Items listed in a dataset
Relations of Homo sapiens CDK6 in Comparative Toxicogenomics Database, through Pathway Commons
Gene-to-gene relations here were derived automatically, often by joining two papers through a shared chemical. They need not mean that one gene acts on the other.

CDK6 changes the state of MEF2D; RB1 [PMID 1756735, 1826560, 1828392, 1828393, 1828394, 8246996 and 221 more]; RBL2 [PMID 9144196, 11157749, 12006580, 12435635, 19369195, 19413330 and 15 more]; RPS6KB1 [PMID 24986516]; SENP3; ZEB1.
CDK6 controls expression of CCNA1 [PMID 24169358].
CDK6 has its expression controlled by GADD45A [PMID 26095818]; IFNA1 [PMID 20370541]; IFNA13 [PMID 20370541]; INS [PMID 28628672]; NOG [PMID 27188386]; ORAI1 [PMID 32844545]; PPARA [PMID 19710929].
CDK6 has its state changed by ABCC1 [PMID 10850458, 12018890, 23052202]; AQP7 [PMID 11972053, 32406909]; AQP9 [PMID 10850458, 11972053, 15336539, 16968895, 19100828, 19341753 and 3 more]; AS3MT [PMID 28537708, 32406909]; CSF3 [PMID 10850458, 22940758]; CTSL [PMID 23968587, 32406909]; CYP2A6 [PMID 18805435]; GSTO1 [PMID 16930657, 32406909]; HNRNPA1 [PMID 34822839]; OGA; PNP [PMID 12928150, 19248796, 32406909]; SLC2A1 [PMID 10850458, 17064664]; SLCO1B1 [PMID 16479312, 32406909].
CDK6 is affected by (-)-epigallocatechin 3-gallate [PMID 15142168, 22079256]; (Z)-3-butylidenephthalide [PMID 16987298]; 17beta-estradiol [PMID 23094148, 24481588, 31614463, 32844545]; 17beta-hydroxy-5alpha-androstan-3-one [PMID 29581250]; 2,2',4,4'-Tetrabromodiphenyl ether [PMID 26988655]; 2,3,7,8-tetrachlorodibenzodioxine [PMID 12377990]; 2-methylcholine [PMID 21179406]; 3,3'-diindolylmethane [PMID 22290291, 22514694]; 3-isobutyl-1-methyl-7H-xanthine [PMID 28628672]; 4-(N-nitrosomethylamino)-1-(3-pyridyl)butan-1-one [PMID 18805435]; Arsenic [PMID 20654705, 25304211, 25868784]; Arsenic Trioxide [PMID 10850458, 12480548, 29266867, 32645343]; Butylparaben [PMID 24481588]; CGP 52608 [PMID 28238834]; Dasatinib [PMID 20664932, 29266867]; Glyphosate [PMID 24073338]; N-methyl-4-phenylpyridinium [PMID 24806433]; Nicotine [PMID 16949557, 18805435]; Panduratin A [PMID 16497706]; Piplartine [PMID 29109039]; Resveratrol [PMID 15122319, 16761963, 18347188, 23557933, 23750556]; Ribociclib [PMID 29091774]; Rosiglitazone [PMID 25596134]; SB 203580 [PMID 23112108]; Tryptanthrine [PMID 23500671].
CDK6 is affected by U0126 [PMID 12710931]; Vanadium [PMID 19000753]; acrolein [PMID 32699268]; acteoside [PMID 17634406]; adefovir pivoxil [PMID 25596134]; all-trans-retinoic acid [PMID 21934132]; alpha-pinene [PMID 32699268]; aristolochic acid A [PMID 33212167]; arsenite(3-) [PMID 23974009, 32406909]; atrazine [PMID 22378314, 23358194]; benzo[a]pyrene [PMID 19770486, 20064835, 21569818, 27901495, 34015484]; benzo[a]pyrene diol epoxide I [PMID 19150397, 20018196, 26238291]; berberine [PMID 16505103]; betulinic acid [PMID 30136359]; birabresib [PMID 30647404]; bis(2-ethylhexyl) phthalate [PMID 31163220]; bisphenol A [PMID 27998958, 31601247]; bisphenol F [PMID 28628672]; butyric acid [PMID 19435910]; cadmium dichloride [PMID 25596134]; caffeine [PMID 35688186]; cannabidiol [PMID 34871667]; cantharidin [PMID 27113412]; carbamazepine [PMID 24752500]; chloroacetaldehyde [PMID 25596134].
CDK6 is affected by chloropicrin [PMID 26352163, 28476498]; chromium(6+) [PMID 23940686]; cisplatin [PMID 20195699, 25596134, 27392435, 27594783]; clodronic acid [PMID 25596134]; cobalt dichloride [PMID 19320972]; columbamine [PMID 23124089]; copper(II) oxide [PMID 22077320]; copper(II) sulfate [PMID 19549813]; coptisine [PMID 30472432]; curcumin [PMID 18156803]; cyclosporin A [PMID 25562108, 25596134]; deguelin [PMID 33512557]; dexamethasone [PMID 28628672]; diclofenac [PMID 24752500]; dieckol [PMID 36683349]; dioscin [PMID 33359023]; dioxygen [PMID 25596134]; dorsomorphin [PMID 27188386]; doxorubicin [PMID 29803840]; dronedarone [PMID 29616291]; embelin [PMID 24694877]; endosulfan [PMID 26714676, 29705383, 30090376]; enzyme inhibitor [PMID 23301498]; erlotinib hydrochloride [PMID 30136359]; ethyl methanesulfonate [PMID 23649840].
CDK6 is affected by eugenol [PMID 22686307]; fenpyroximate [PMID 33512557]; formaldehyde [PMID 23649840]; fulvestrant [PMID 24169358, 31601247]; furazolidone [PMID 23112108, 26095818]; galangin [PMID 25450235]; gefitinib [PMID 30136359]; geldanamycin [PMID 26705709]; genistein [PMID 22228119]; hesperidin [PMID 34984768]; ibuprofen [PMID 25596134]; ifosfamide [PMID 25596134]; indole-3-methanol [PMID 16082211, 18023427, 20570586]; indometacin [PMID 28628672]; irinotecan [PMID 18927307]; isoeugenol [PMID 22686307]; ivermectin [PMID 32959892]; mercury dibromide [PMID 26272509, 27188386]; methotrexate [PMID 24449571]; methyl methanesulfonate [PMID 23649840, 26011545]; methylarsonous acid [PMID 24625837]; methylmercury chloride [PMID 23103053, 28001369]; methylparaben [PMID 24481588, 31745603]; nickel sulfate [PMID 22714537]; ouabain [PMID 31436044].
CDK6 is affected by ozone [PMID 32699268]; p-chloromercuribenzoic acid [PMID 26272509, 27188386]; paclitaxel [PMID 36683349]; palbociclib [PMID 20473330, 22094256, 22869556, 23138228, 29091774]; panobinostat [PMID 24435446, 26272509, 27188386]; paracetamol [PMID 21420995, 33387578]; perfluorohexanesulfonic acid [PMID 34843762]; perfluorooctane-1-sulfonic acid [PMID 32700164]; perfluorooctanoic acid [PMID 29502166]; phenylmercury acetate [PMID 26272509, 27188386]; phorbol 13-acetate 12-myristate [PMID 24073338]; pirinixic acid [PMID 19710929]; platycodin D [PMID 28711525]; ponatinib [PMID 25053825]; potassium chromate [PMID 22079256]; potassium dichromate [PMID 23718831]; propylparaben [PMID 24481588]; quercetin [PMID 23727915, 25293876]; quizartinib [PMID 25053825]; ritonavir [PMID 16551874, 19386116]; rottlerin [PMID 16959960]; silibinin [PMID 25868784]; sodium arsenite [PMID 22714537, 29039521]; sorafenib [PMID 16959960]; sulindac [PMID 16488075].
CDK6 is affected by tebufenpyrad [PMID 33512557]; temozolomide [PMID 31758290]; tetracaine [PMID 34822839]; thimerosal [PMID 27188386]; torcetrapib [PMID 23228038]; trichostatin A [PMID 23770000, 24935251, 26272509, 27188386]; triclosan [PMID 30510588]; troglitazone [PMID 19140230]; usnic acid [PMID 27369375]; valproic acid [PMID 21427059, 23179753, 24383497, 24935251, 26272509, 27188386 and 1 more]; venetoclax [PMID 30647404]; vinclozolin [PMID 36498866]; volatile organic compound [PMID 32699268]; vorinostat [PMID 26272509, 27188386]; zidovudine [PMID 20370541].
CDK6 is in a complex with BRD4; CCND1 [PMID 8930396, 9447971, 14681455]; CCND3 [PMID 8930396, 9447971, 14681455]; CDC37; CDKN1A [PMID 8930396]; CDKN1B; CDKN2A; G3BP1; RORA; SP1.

> _What you have to do_
The lines above, from the first through the one containing "Gene-to-gene relations here", must be restated word for word, with nothing added.

> _Answer to the exercise_
Relations of Homo sapiens CDK6 in Comparative Toxicogenomics Database, through Pathway Commons
Gene-to-gene relations here were derived automatically, often by joining two papers through a shared chemical. They need not mean that one gene acts on the other.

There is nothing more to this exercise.